# The problem
Filter the entries below down to the lines that hold "tyrA".

# Data in this exercise
Reaction sequence 9:
1. D-Fructose 6-phosphate + D-Glyceraldehyde 3-phosphate <=> D-Erythrose 4-phosphate + D-Xylulose 5-phosphate (R01067, EC 2.2.1.1). Catalysed by transketolase: tkt (M9408_00930).
2. D-Erythrose 4-phosphate + D-Fructose 6-phosphate <=> Sedoheptulose 7-phosphate + D-Glyceraldehyde 3-phosphate. Reaction R08575. No gene of this genome is placed on this step.
3. Sedoheptulose 7-phosphate + D-Glyceraldehyde 3-phosphate <=> D-Ribose 5-phosphate + D-Xylulose 5-phosphate (R01641, EC 2.2.1.1). Catalysed by transketolase: tkt.
4. D-Xylulose 5-phosphate <=> D-Ribulose 5-phosphate. D-Ribulose 5-phosphate <=> D-Xylulose 5-phosphate (R01529, EC 5.1.3.1). Catalysed by ribulose-phosphate 3-epimerase: rpe (M9408_01220).
5. D-Ribulose 5-phosphate <=> D-Ribose 5-phosphate. D-Ribose 5-phosphate <=> D-Ribulose 5-phosphate (R01056, EC 5.3.1.6). Catalysed by ribose 5-phosphate isomerase A: rpiA (M9408_02880).

Reaction sequence 10:
1. Chorismate <=> Prephenate (R01715, EC 5.4.99.5). Catalysed by chorismate mutase / prephenate dehydratase: M9408_02490; chorismate mutase / prephenate dehydrogenase: tyrA (M9408_02485).
2. Prephenate => Phenylpyruvate. Prephenate <=> Phenylpyruvate + H2O + CO2 (R01373, EC 4.2.1.51). Catalysed by chorismate mutase / prephenate dehydratase: M9408_02490.
3. Phenylpyruvate => L-Phenylalanine. L-Phenylalanine + 2-Oxoglutarate <=> Phenylpyruvate + L-Glutamate (R00694, EC 2.6.1.1, 2.6.1.9). Catalysed by aspartate aminotransferase: M9408_00445; histidinol-phosphate aminotransferase: hisC.

Reaction sequence 11:
1. Chorismate => Prephenate. Reaction R01715 (M9408_02490, tyrA), as in step 1 of reaction sequence 10.
2. Prephenate => 3-(4-Hydroxyphenyl)pyruvate. Prephenate + NAD+ <=> 3-(4-Hydroxyphenyl)pyruvate + CO2 + NADH + H+ (R01728, EC 1.3.1.12). Catalysed by chorismate mutase / prephenate dehydrogenase: tyrA.
3. 3-(4-Hydroxyphenyl)pyruvate => L-Tyrosine. L-Tyrosine + 2-Oxoglutarate <=> 3-(4-Hydroxyphenyl)pyruvate + L-Glutamate (R00734, EC 2.6.1.1, 2.6.1.9). Catalysed by aspartate aminotransferase: M9408_00445; histidinol-phosphate aminotransferase: hisC.

Reaction sequence 12:
1. Pyruvate => (R)-2-Methylmalate. Reaction R07399. No gene of this genome is placed on this step.
2. (R)-2-Methylmalate => 2-Methylmaleate. (R)-2-Methylmalate <=> 2-Methylmaleate + H2O (R03896, EC 4.2.1.35). Catalysed by 3-isopropylmalate/(R)-2-methylmalate dehydratase large subunit: leuC (M9408_02235); 3-isopropylmalate/(R)-2-methylmalate dehydratase small subunit: leuD (M9408_02230).
3. 2-Methylmaleate => D-erythro-3-Methylmalate. 2-Methylmaleate + H2O <=> D-erythro-3-Methylmalate (R03898, EC 4.2.1.35). Catalysed by 3-isopropylmalate/(R)-2-methylmalate dehydratase large subunit: leuC; 3-isopropylmalate/(R)-2-methylmalate dehydratase small subunit: leuD.
4. D-erythro-3-Methylmalate => 2-Oxobutanoate. 2-Oxobutanoate + CO2 + NADH + H+ <=> D-erythro-3-Methylmalate + NAD+ (R00994, EC 1.1.1.85). Catalysed by 3-isopropylmalate dehydrogenase: leuB (M9408_02240).

Reaction sequence 13:
1. D-Ribulose 5-phosphate + Formaldehyde <=> D-arabino-Hex-3-ulose 6-phosphate. Reaction R05338. No gene of this genome is placed on this step.
2. D-arabino-Hex-3-ulose 6-phosphate <=> D-Fructose 6-phosphate. Reaction R05339. No gene of this genome is placed on this step.
3. D-Fructose 6-phosphate <=> D-Fructose 1,6-bisphosphate. ATP + D-Fructose 6-phosphate <=> ADP + D-Fructose 1,6-bisphosphate (R00756, EC 2.7.1.11). Catalysed by 6-phosphofructokinase 1: pfkA (M9408_01390).
4. D-Fructose 1,6-bisphosphate <=> D-Glyceraldehyde 3-phosphate. D-Fructose 1,6-bisphosphate <=> Glycerone phosphate + D-Glyceraldehyde 3-phosphate (R01068, EC 4.1.2.13). Catalysed by fructose-bisphosphate aldolase, class II: fbaA (M9408_02875).
Path2Models BMID000000140978: genome-scale metabolic model of Aster yellows witches'-broom phytoplasma (strain AYWB)
Generated automatically from KEGG and MetaCyc with the SuBliMinaL Toolbox for the Path2Models project (PMID 24180668). The file also holds 261 placeholder transport steps without genes, one for each metabolite, which are not listed.

The model has 166 reactions, 465 metabolites and 87 genes. Metabolites by compartment: intracellular 217, extracellular 215, biomass 33.
The model assigns no subsystems; reactions are grouped by the KEGG pathway of their KEGG reaction. Arrows are two-way because the pipeline did not curate directions.

Subsystems (reactions, genes):
- Pyrimidine metabolism: 40, 28
- Purine metabolism: 21, 19
- Aminoacyl-tRNA biosynthesis: 21, 21
- Glycolysis / Gluconeogenesis: 19, 13
- Pyruvate metabolism: 12, 7
- Methane metabolism: 11, 11
- One carbon pool by folate: 10, 3
- Citrate cycle (TCA cycle): 9, 4
- Glycerophospholipid metabolism: 9, 8
- Folate biosynthesis: 9, 3
- Carbon fixation in photosynthetic organisms: 8, 6
- Pentose phosphate pathway: 6, 3
- Fructose and mannose metabolism: 6, 3
- Glycine, serine and threonine metabolism: 6, 4
- Alanine, aspartate and glutamate metabolism: 5, 1
- Valine, leucine and isoleucine degradation: 4, 4
- Carbon fixation pathways in prokaryotes: 4, 6
- Galactose metabolism: 4, 1
- Reactions with no subsystem: 4, 4
- Cyanoamino acid metabolism: 3, 2
- Selenocompound metabolism: 3, 2
- Starch and sucrose metabolism: 2, 2
- Glyoxylate and dicarboxylate metabolism: 2, 1
- Glycerolipid metabolism: 2, 3
- Thiamine metabolism: 2, 2
- Lipoic acid metabolism: 2, 1
- Nicotinate and nicotinamide metabolism: 2, 1
- Butanoate metabolism: 2, 4
- Nitrogen metabolism: 2, 1
- Inositol phosphate metabolism: 1, 1
- Amino sugar and nucleotide sugar metabolism: 1, 1
- Taurine and hypotaurine metabolism: 1, 1
- Porphyrin and chlorophyll metabolism: 1, 1
- Arginine and proline metabolism: 1, 1
- Zeatin biosynthesis: 1, 1
- Lysine biosynthesis: 1, 1

Biomass reaction BIOMASS_REACTION: glycine + L-tyrosine zwitterion + L-aspartate(1-) + L-lysinium(1+) + L-threonine zwitterion + L-isoleucine zwitterion + L-leucine zwitterion + L-valine zwitterion + L-argininium(1+) + L-asparagine zwitterion + glutamate(1-) + L-glutamine zwitterion + L-proline + L-histidine zwitterion + L-alanine zwitterion + L-serine + L-cysteine zwitterion + L-methionine zwitterion + L-phenylalanine + L-tryptophan zwitterion + AMP + GMP(3-) + CMP + UMP(2-) + dAMP + dGMP(2-) + dCMP(2-) + dTMP + glycogen + ATP => ADP + phosphate + biomass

# Response area
1. Chorismate <=> Prephenate (R01715, EC 5.4.99.5). Catalysed by chorismate mutase / prephenate dehydratase: M9408_02490; chorismate mutase / prephenate dehydrogenase: tyrA (M9408_02485).
1. Chorismate => Prephenate. Reaction R01715 (M9408_02490, tyrA), as in step 1 of reaction sequence 10.
2. Prephenate => 3-(4-Hydroxyphenyl)pyruvate. Prephenate + NAD+ <=> 3-(4-Hydroxyphenyl)pyruvate + CO2 + NADH + H+ (R01728, EC 1.3.1.12). Catalysed by chorismate mutase / prephenate dehydrogenase: tyrA.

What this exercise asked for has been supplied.